Evading accountability
After 7 October, these arguments are poised to be amplified. Domestically, Netanyahu will double down on his attempt to detach himself from realities and responsibility through divisive rhetoric. At his core, Netanyahu isn’t so much a “true believer” in far-right ideas as he is an opportunistic one. He has and will continue to use rhetoric that serves him best, no matter how bone-chilling.
In the wake of 7 October, some of Netanyahu’s supporters (including Netanyahu’s own son) have even dipped their toes in conspiracy theories—another classic tool of modern-day populist leaders—claiming that elements within the “deep state” and the army had “allowed” the Hamas attacks to happen for the sake of unseating Netanyahu.
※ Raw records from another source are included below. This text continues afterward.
L-methionine biosynthesis via salvage pathway in Clohesyomyces aquaticus

Class: Amino-acid biosynthesis. Proteins placed by automatic annotation (unreviewed entries).

Sub-pathway: S-methyl-5-thio-alpha-D-ribose 1-phosphate from S-methyl-5'-thioadenosine (phosphorylase route)
Step 1 of 1: S-methyl-5'-thioadenosine phosphorylase (EC 2.4.2.28). Genes: BCR34DRAFT_620449 (A0A1Y1Y4L7)
  S-methyl-5'-thioadenosine + phosphate = 5-(methylsulfanyl)-alpha-D-ribose 1-phosphate + adenine [RHEA:11852]

Sub-pathway: L-methionine from S-methyl-5-thio-alpha-D-ribose 1-phosphate
Step 1 of 6: S-methyl-5-thioribose-1-phosphate isomerase (EC 5.3.1.23). Genes: MRI1 (BCR34DRAFT_593450, A0A1Y1YHN3)
  5-(methylsulfanyl)-alpha-D-ribose 1-phosphate = 5-(methylsulfanyl)-D-ribulose 1-phosphate [RHEA:19989]
Step 2 of 6: methylthioribulose 1-phosphate dehydratase (EC 4.2.1.109). Genes: MDE1 (BCR34DRAFT_533536, A0A1Y1ZXZ3)
  5-(methylsulfanyl)-D-ribulose 1-phosphate = 5-methylsulfanyl-2,3-dioxopentyl phosphate + H2O [RHEA:15549]
Step 5 of 6: acireductone dioxygenase (Fe(2+)-requiring) (EC 1.13.11.54); acireductone dioxygenase (Ni(2+)-requiring) (EC 1.13.11.53). Genes: ADI1 (BCR34DRAFT_486500, A0A1Y1ZI49)
  1,2-dihydroxy-5-(methylsulfanyl)pent-1-en-3-one + O2 = 4-methylsulfanyl-2-oxobutanoate + formate + 2 H(+) [RHEA:24504]
  1,2-dihydroxy-5-(methylsulfanyl)pent-1-en-3-one + O2 = 3-(methylsulfanyl)propanoate + CO + formate + 2 H(+) [RHEA:14161]
Organism: Cytobacillus oceanisediminis. Proteins placed by automatic annotation (unreviewed entries).

Sub-pathway: S-methyl-5-thio-alpha-D-ribose 1-phosphate from S-methyl-5'-thioadenosine (hydrolase route)
Step 1 of 2: adenosylhomocysteine nucleosidase (EC 3.2.2.9); methylthioadenosine nucleosidase (EC 3.2.2.16). Genes: mtnN (IQ19_04682, A0A562JAL5)
  S-methyl-5'-thioadenosine + H2O = 5-(methylsulfanyl)-D-ribose + adenine [RHEA:13617]
  S-adenosyl-L-homocysteine + H2O = S-(5-deoxy-D-ribos-5-yl)-L-homocysteine + adenine [RHEA:17805]
  5'-deoxyadenosine + H2O = 5-deoxy-D-ribose + adenine [RHEA:29859]

Sub-pathway: L-methionine from S-methyl-5-thio-alpha-D-ribose 1-phosphate
Step 1 of 6: S-methyl-5-thioribose-1-phosphate isomerase (EC 5.3.1.23). Genes: mtnA (IQ19_01906, A0A562JXF3)
  5-(methylsulfanyl)-alpha-D-ribose 1-phosphate = 5-(methylsulfanyl)-D-ribulose 1-phosphate [RHEA:19989]
Step 2 of 6: methylthioribulose 1-phosphate dehydratase (EC 4.2.1.109). Genes: mtnB (IQ19_03026, A0A562JR29)
  5-(methylsulfanyl)-D-ribulose 1-phosphate = 5-methylsulfanyl-2,3-dioxopentyl phosphate + H2O [RHEA:15549]
Step 3 of 6: 2,3-diketo-5-methylthiopentyl-1-phosphate enolase (EC 5.3.2.5). Genes: mtnW (IQ19_03028, A0A562JR41)
  5-methylsulfanyl-2,3-dioxopentyl phosphate = 2-hydroxy-5-methylsulfanyl-3-oxopent-1-enyl phosphate [RHEA:18769]
Step 4 of 6: 2-hydroxy-3-keto-5-methylthiopentenyl-1-phosphate phosphatase (EC 3.1.3.87). Genes: mtnX (IQ19_03027, A0A562JQZ9)
  2-hydroxy-5-methylsulfanyl-3-oxopent-1-enyl phosphate + H2O = 1,2-dihydroxy-5-(methylsulfanyl)pent-1-en-3-one + phosphate [RHEA:14481]
Step 5 of 6: acireductone dioxygenase (Fe(2+)-requiring) (EC 1.13.11.54); acireductone dioxygenase (Ni(2+)-requiring) (EC 1.13.11.53). Genes: mtnD (IQ19_03025, A0A562JRJ2)
  1,2-dihydroxy-5-(methylsulfanyl)pent-1-en-3-one + O2 = 4-methylsulfanyl-2-oxobutanoate + formate + 2 H(+) [RHEA:24504]
  1,2-dihydroxy-5-(methylsulfanyl)pent-1-en-3-one + O2 = 3-(methylsulfanyl)propanoate + CO + formate + 2 H(+) [RHEA:14161]

Pathway: L-methionine biosynthesis via salvage pathway (amino-acid biosynthesis) in Cytobacillus oceanisediminis.
L-methionine biosynthesis via salvage pathway in Trichophyton soudanense CBS 452.61

Class: Amino-acid biosynthesis. Proteins placed by automatic annotation (unreviewed entries).

Sub-pathway: S-methyl-5-thio-alpha-D-ribose 1-phosphate from S-methyl-5'-thioadenosine (phosphorylase route)
Step 1 of 1: S-methyl-5'-thioadenosine phosphorylase (EC 2.4.2.28). Genes: H105_07503 (A0A022XIU7)
  S-methyl-5'-thioadenosine + phosphate = 5-(methylsulfanyl)-alpha-D-ribose 1-phosphate + adenine [RHEA:11852]

Sub-pathway: L-methionine from S-methyl-5-thio-alpha-D-ribose 1-phosphate
Step 1 of 6: S-methyl-5-thioribose-1-phosphate isomerase (EC 5.3.1.23). Genes: MRI1 (H105_06332, A0A022XM56)
  5-(methylsulfanyl)-alpha-D-ribose 1-phosphate = 5-(methylsulfanyl)-D-ribulose 1-phosphate [RHEA:19989]
Step 2 of 6: methylthioribulose 1-phosphate dehydratase (EC 4.2.1.109). Genes: MDE1 (H105_01114, A0A022Y4D3)
  5-(methylsulfanyl)-D-ribulose 1-phosphate = 5-methylsulfanyl-2,3-dioxopentyl phosphate + H2O [RHEA:15549]
Step 5 of 6: acireductone dioxygenase (Fe(2+)-requiring) (EC 1.13.11.54); acireductone dioxygenase (Ni(2+)-requiring) (EC 1.13.11.53). Genes: ADI1 (H105_01830, A0A022Y2Y2)
  1,2-dihydroxy-5-(methylsulfanyl)pent-1-en-3-one + O2 = 4-methylsulfanyl-2-oxobutanoate + formate + 2 H(+) [RHEA:24504]
  1,2-dihydroxy-5-(methylsulfanyl)pent-1-en-3-one + O2 = 3-(methylsulfanyl)propanoate + CO + formate + 2 H(+) [RHEA:14161]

For their part, his partners, Ben Gvir and Smotrich, face a crisis of their own, as they’ve also presided over one of Israel’s worst security debacles. They will double down on the same rhetoric Netanyahu is using, arguing that, at every turn, their ideas were stifled, watered down, and sidelined. If only they were able to go all the way, they would say. This lack of accountability is also typical of identity politics, where voters are supposed to back leaders for who they are rather than what they do.
Internationally, Netanyahu and his far-right allies will also double down on the kinship they found with far-right and populist allies across the globe. Netanyahu is clearly angling for a Trump victory despite the unprecedented support Biden has offered Israel in the wake of 7 October. This is despite Trump's recent statements indicating he would also like the Gaza war to end, as well as last year’s revelations that Trump felt betrayed by Netanyahu’s quick embrace of Biden.
More broadly, Israel is isolated, but it is still viewed as a “first line of defence” by far-right parties across the West and even beyond who feel the West is assailed by an aggressive Muslim world. This would push Israel into a dangerous slide that only leads to further divisions, toxic politics, and alliances based on shared fears rather than shared values.